I got asked this 7 years ago by a news paper, don’t remember what it is now, but I think it really changes over life. I grew up impoverished and on a farm, we wouldn’t eat for days. My mom worked several jobs I just grew up in absolute poverty. At 18 if asked me what does success look like I didn’t know, the success I was told was, you buy a house, get a job that pays a ton of money, and you work it for the rest of your life. That’s what I was told so I did that for several years, worked several jobs.
My passion was originally technical theater, I wanted to work at the metropolitan opera, I was on the career path to put me there. Then one day I looked at my girlfriend at the time and said look if were going to have kids I can’t do this, I made the decision then to go into IT and started programming. I’ve done a lot of crazy things but it’s not always what I wanted. Back in high school my parents made me take programming because they told me that’s going to make more money. They wouldn’t let me do what I wanted, which was carpentry. So success to me then was making a lot of money, driving nice cars, and as I got older I realized that’s not what it is.
If you were to ask me in my late twenties I would of told you doing whatever the f*** I want, whenever I want. Around then I was working remote, I was making pretty good money, was able to travel anywhere in the world and do whatever I wanted.

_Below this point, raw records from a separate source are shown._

IMP biosynthesis via de novo pathway in Mycolicibacterium vanbaalenii (strain DSM 7251 / JCM 13017 / BCRC 16820 / KCTC 9966 / NRRL B-24157 / PYR-1) (Mycobacterium vanbaalenii)

Class: Purine metabolism

Sub-pathway: 5-amino-1-(5-phospho-D-ribosyl)imidazole-4-carboxamide from 5-amino-1-(5-phospho-D-ribosyl)imidazole-4-carboxylate
Step 1 of 2: Phosphoribosylaminoimidazole-succinocarboxamide synthase, gene purC (Mvan_5138), UniProt A1TFF9, EC 6.3.2.6
  5-amino-1-(5-phospho-D-ribosyl)imidazole-4-carboxylate + L-aspartate + ATP = (2S)-2-[5-amino-1-(5-phospho-beta-D-ribosyl)imidazole-4-carboxamido]succinate + ADP + phosphate + 2 H(+) [RHEA:22628]
  Evidence for the pathway: by sequence model

Sub-pathway: N(2)-formyl-N(1)-(5-phospho-D-ribosyl)glycinamide from N(1)-(5-phospho-D-ribosyl)glycinamide (formate route)
Step 1 of 1: Formate-dependent phosphoribosylglycinamide formyltransferase, gene purT (Mvan_4678), UniProt A1TE53, EC 6.3.1.21
  N(1)-(5-phospho-beta-D-ribosyl)glycinamide + formate + ATP => N(2)-formyl-N(1)-(5-phospho-beta-D-ribosyl)glycinamide + ADP + phosphate + H(+) [RHEA:24829]
  Evidence for the pathway: by sequence model

Sub-pathway: 5-amino-1-(5-phospho-D-ribosyl)imidazole from N(2)-formyl-N(1)-(5-phospho-D-ribosyl)glycinamide
Step 1 of 2: Phosphoribosylformylglycinamidine synthase subunit PurL, gene purL (Mvan_5119), UniProt A1TFE0, EC 6.3.5.3
  N(2)-formyl-N(1)-(5-phospho-beta-D-ribosyl)glycinamide + L-glutamine + ATP + H2O = 2-formamido-N(1)-(5-O-phospho-beta-D-ribosyl)acetamidine + L-glutamate + ADP + phosphate + H(+) [RHEA:17129]
  Location: Cytoplasm
  Evidence for the pathway: by sequence model
AMP biosynthesis via de novo pathway in Prochlorococcus marinus (strain MIT 9215)

Class: Purine metabolism

Sub-pathway: AMP from IMP
Step 1 of 2: Adenylosuccinate synthetase, gene purA (P9215_05881), UniProt A8G3M2, EC 6.3.4.4
  IMP + L-aspartate + GTP = N(6)-(1,2-dicarboxyethyl)-AMP + GDP + phosphate + 2 H(+) [RHEA:15753]
  Cofactors: Mg(2+)
  Location: Cytoplasm
  Function: Plays an important role in the de novo pathway of purine nucleotide biosynthesis. Catalyzes the first committed step in the biosynthesis of AMP from IMP.
  Evidence for the pathway: by sequence model
Pathway: IMP biosynthesis via salvage pathway
Organism: Methanosphaerula palustris (strain ATCC BAA-1556 / DSM 19958 / E1-9c)

Class: Purine metabolism

Sub-pathway: IMP from hypoxanthine
Step 1 of 1: Hypoxanthine/guanine phosphoribosyltransferase, gene hpt (Mpal_2081), UniProt B8GDM8, EC 2.4.2.8
  IMP + diphosphate = hypoxanthine + 5-phospho-alpha-D-ribose 1-diphosphate [RHEA:17973]
  GMP + diphosphate = guanine + 5-phospho-alpha-D-ribose 1-diphosphate [RHEA:25424]
  Location: Cytoplasm
  Function: Catalyzes a salvage reaction resulting in the formation of IMP that is energically less costly than de novo synthesis.
  Evidence for the pathway: by sequence model
Pathway: AMP biosynthesis via de novo pathway
Organism: Nitrosospira multiformis (strain ATCC 25196 / NCIMB 11849 / C 71)

Class: Purine metabolism

Sub-pathway: AMP from IMP
Step 1 of 2: Adenylosuccinate synthetase, gene purA (Nmul_A0441), UniProt Q2YBX2, EC 6.3.4.4
  IMP + L-aspartate + GTP = N(6)-(1,2-dicarboxyethyl)-AMP + GDP + phosphate + 2 H(+) [RHEA:15753]
  Cofactors: Mg(2+)
  Location: Cytoplasm
  Function: Plays an important role in the de novo pathway of purine nucleotide biosynthesis. Catalyzes the first committed step in the biosynthesis of AMP from IMP.
  Evidence for the pathway: by sequence model
GMP biosynthesis in Aliarcobacter butzleri (strain RM4018) (Arcobacter butzleri)

Class: Purine metabolism

Sub-pathway: GMP from XMP (L-Gln route)
Step 1 of 1: GMP synthase [glutamine-hydrolyzing], gene guaA (Abu_0921), UniProt A8ETA7, EC 6.3.5.2
  XMP + L-glutamine + ATP + H2O = GMP + L-glutamate + AMP + diphosphate + 2 H(+) [RHEA:11680]
  Function: Catalyzes the synthesis of GMP from XMP.
  Evidence for the pathway: by sequence model
Pathway: AMP biosynthesis via de novo pathway
Organism: Latilactobacillus sakei subsp. sakei (strain 23K) (Lactobacillus sakei subsp. sakei)

Class: Purine metabolism

Sub-pathway: AMP from IMP
Step 1 of 2: Adenylosuccinate synthetase, gene purA (LCA_0063), UniProt Q38ZL5, EC 6.3.4.4
  IMP + L-aspartate + GTP = N(6)-(1,2-dicarboxyethyl)-AMP + GDP + phosphate + 2 H(+) [RHEA:15753]
  Cofactors: Mg(2+)
  Location: Cytoplasm
  Function: Plays an important role in the de novo pathway of purine nucleotide biosynthesis. Catalyzes the first committed step in the biosynthesis of AMP from IMP.
  Evidence for the pathway: by sequence model
Organism: Aspergillus nidulans (strain FGSC A4 / ATCC 38163 / CBS 112.46 / NRRL 194 / M139) (Emericella nidulans)

Sub-pathway: GMP from XMP (L-Gln route)
Step 1 of 1: GMP synthase [glutamine-hydrolyzing], gene gua1, UniProt Q5B1L4, EC 6.3.5.2
  XMP + L-glutamine + ATP + H2O = GMP + L-glutamate + AMP + diphosphate + 2 H(+) [RHEA:11680]
  Cofactors: Mg(2+)
  Location: Cytoplasm, cytosol
  Function: Catalyzes the conversion of xanthine monophosphate (XMP) to GMP in the presence of glutamine and ATP through an adenyl-XMP intermediate.
  Evidence for the pathway: by similarity

Pathway: GMP biosynthesis (purine metabolism) in Aspergillus nidulans (strain FGSC A4 / ATCC 38163 / CBS 112.46 / NRRL 194 / M139) (Emericella nidulans).
Organism: Pongo abelii (Sumatran orangutan) (Pongo pygmaeus abelii)

Sub-pathway: 5-amino-1-(5-phospho-D-ribosyl)imidazole-4-carboxylate from 5-amino-1-(5-phospho-D-ribosyl)imidazole (carboxylase route)
Step 1 of 1: Bifunctional phosphoribosylaminoimidazole carboxylase/phosphoribosylaminoimidazole succinocarboxamide synthetase, gene PAICS, UniProt Q5RB59, EC 4.1.1.21, 6.3.2.6
  5-amino-1-(5-phospho-D-ribosyl)imidazole-4-carboxylate + L-aspartate + ATP => (2S)-2-[5-amino-1-(5-phospho-beta-D-ribosyl)imidazole-4-carboxamido]succinate + ADP + phosphate + 2 H(+) [RHEA:22628]
  5-amino-1-(5-phospho-beta-D-ribosyl)imidazole + CO2 => 5-amino-1-(5-phospho-D-ribosyl)imidazole-4-carboxylate + H(+) [RHEA:10792]
  Function: Bifunctional phosphoribosylaminoimidazole carboxylase and phosphoribosylaminoimidazole succinocarboxamide synthetase catalyzing two reactions of the de novo purine biosynthetic pathway.
  Evidence for the pathway: by similarity

Sub-pathway: 5-amino-1-(5-phospho-D-ribosyl)imidazole-4-carboxamide from 5-amino-1-(5-phospho-D-ribosyl)imidazole-4-carboxylate
Step 1 of 2: Bifunctional phosphoribosylaminoimidazole carboxylase/phosphoribosylaminoimidazole succinocarboxamide synthetase, gene PAICS, UniProt Q5RB59, EC 4.1.1.21, 6.3.2.6
  5-amino-1-(5-phospho-D-ribosyl)imidazole-4-carboxylate + L-aspartate + ATP => (2S)-2-[5-amino-1-(5-phospho-beta-D-ribosyl)imidazole-4-carboxamido]succinate + ADP + phosphate + 2 H(+) [RHEA:22628]
  5-amino-1-(5-phospho-beta-D-ribosyl)imidazole + CO2 => 5-amino-1-(5-phospho-D-ribosyl)imidazole-4-carboxylate + H(+) [RHEA:10792]
  Evidence for the pathway: by similarity

Sub-pathway: 5-formamido-1-(5-phospho-D-ribosyl)imidazole-4-carboxamide from 5-amino-1-(5-phospho-D-ribosyl)imidazole-4-carboxamide (10-formyl THF route)
Step 1 of 1: Bifunctional purine biosynthesis protein ATIC, gene ATIC, UniProt Q5R5C2, EC 2.1.2.3, 3.5.4.10
  (6R)-10-formyltetrahydrofolate + 5-amino-1-(5-phospho-beta-D-ribosyl)imidazole-4-carboxamide => 5-formamido-1-(5-phospho-D-ribosyl)imidazole-4-carboxamide + (6S)-5,6,7,8-tetrahydrofolate [RHEA:22192]
  10-formyldihydrofolate + 5-amino-1-(5-phospho-beta-D-ribosyl)imidazole-4-carboxamide => 5-formamido-1-(5-phospho-D-ribosyl)imidazole-4-carboxamide + 7,8-dihydrofolate [RHEA:59144]
  5-formamido-1-(5-phospho-D-ribosyl)imidazole-4-carboxamide => IMP + H2O [RHEA:18445]
  Regulation: AMP and XMP inhibit AICAR formyltransferase activity.
  Location: Cytoplasm, cytosol
  Evidence for the pathway: by similarity

Sub-pathway: IMP from 5-formamido-1-(5-phospho-D-ribosyl)imidazole-4-carboxamide
Step 1 of 1: Bifunctional purine biosynthesis protein ATIC, gene ATIC, UniProt Q5R5C2, EC 2.1.2.3, 3.5.4.10
  (6R)-10-formyltetrahydrofolate + 5-amino-1-(5-phospho-beta-D-ribosyl)imidazole-4-carboxamide => 5-formamido-1-(5-phospho-D-ribosyl)imidazole-4-carboxamide + (6S)-5,6,7,8-tetrahydrofolate [RHEA:22192]
  10-formyldihydrofolate + 5-amino-1-(5-phospho-beta-D-ribosyl)imidazole-4-carboxamide => 5-formamido-1-(5-phospho-D-ribosyl)imidazole-4-carboxamide + 7,8-dihydrofolate [RHEA:59144]
  5-formamido-1-(5-phospho-D-ribosyl)imidazole-4-carboxamide => IMP + H2O [RHEA:18445]
  Regulation: AMP and XMP inhibit AICAR formyltransferase activity.
  Location: Cytoplasm, cytosol
  Function: Bifunctional enzyme that catalyzes the last two steps of purine biosynthesis. Acts as a transformylase that incorporates a formyl group to the AMP analog AICAR (5-amino-1-(5-phospho-beta-D-ribosyl)imidazole-4-carboxamide) to produce the intermediate formyl-AICAR (FAICAR). Can use both 10-formyldihydrofolate and 10-formyltetrahydrofolate as the formyl donor in this reaction. Also catalyzes the cyclization of FAICAR to inosine monophosphate (IMP). Promotes insulin receptor/INSR autophosphorylation and is involved in INSR internalization.
  Evidence for the pathway: by similarity

Pathway: IMP biosynthesis via de novo pathway (purine metabolism) in Pongo abelii (Sumatran orangutan) (Pongo pygmaeus abelii).
AMP biosynthesis via salvage pathway in Neisseria flavescens

Class: Purine metabolism

Sub-pathway: AMP from ADP
Step 1 of 1: Adenylate kinase, gene adk, UniProt Q59596, EC 2.7.4.3
  AMP + ATP = 2 ADP [RHEA:12973]
  Location: Cytoplasm
  Evidence for the pathway: by sequence model
Saponins from Panax japonicus ameliorate age-related renal fibrosis by inhibition of inflammation mediated by NFKB and TGFB1/Smad signaling and suppression of oxidative stress via activation of Nrf2-ARE signaling
Saponins from Panax japonicus ameliorate age-related renal fibrosis by inhibition of inflammation mediated by NF-κB and TGF-β1/Smad signaling and suppression of oxidative stress via activation of Nrf2-ARE signaling. Yan Gao, et al. J Ginseng Res. 2021 May;45(3):408-419. PMC8134850, F7

Schematic illustration for summary of the regulatory effects of SPJs on TGF-β1/Smad signaling, NF-κB signaling and Nrf2-ARE signaling pathway. (+): positive effect, (−): negative effect.

Candidate Homo sapiens genes, from OCR of the figure and alias matching: SMAD4, SMAD2, SMAD3, MMP2, MMP9, TIMP1, TIMP2, TNF, NQO1, CAT, KEAP1
MNXR196921: isozeaxanthin desaturase

Reaction: Isozeaxanthin + Acceptor = 3,4-didehydroisozeaxanthin + a reduced two electron carrier
Not balanced or not checked.
Compounds:
- Isozeaxanthin (MNXM11929; chebi:176095), C40H56O2, charge 0, SMILES CC1=C(/C=C/C(C)=C/C=C/C(C)=C/C=C/C=C(C)/C=C/C=C(C)/C=C/C2=C(C)C(O)CCC2(C)C)C(C)(C)CCC1O
- Acceptor (MNXM8975; keggC:C00028)
- 3,4-didehydroisozeaxanthin (MNXM1368196; metacycM:CPD-17651), C40H54O2, charge 0, SMILES CC1=C(/C=C/C(C)=C/C=C/C(C)=C/C=C/C=C(C)/C=C/C=C(C)/C=C/C2=C(C)C(O)CCC2(C)C)C(C)(C)CC=C1O
- a reduced two electron carrier (MNXM36; metacycM:Donor-H2), H4*, charge 0, SMILES [H][*]([H])([H])[H]
EC numbers: 1.3.99

The same reaction in each source database:
- MetaCyc RXN-16411 (isozeaxanthin desaturase): isozeaxanthin + an oxidized electron carrier => 3,4-didehydroisozeaxanthin + a reduced two electron carrier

But that the jobs I worked were a lot of stress. I didn’t realize until I had my first bad boss, and I’ve had a lot of bad bosses, that really someone could take years off your life for things that don’t matter, like a lot of stuff we do at work doesn’t matter. We aren’t doing a military convoy across Afghanistan, we don’t do heart surgery, a lot of this stuff that I did was websites or servers. Yes if it went down it was an inconvenience, but no one was going to die.
If you ask me now, and I’m in my early thirties, what success is it’s the true meaning of spending time the way I wanted. It’s not doing whatever I want its having the freedom to go spend time with my family in the morning and someone else will take care of it, and I’ll be stress free.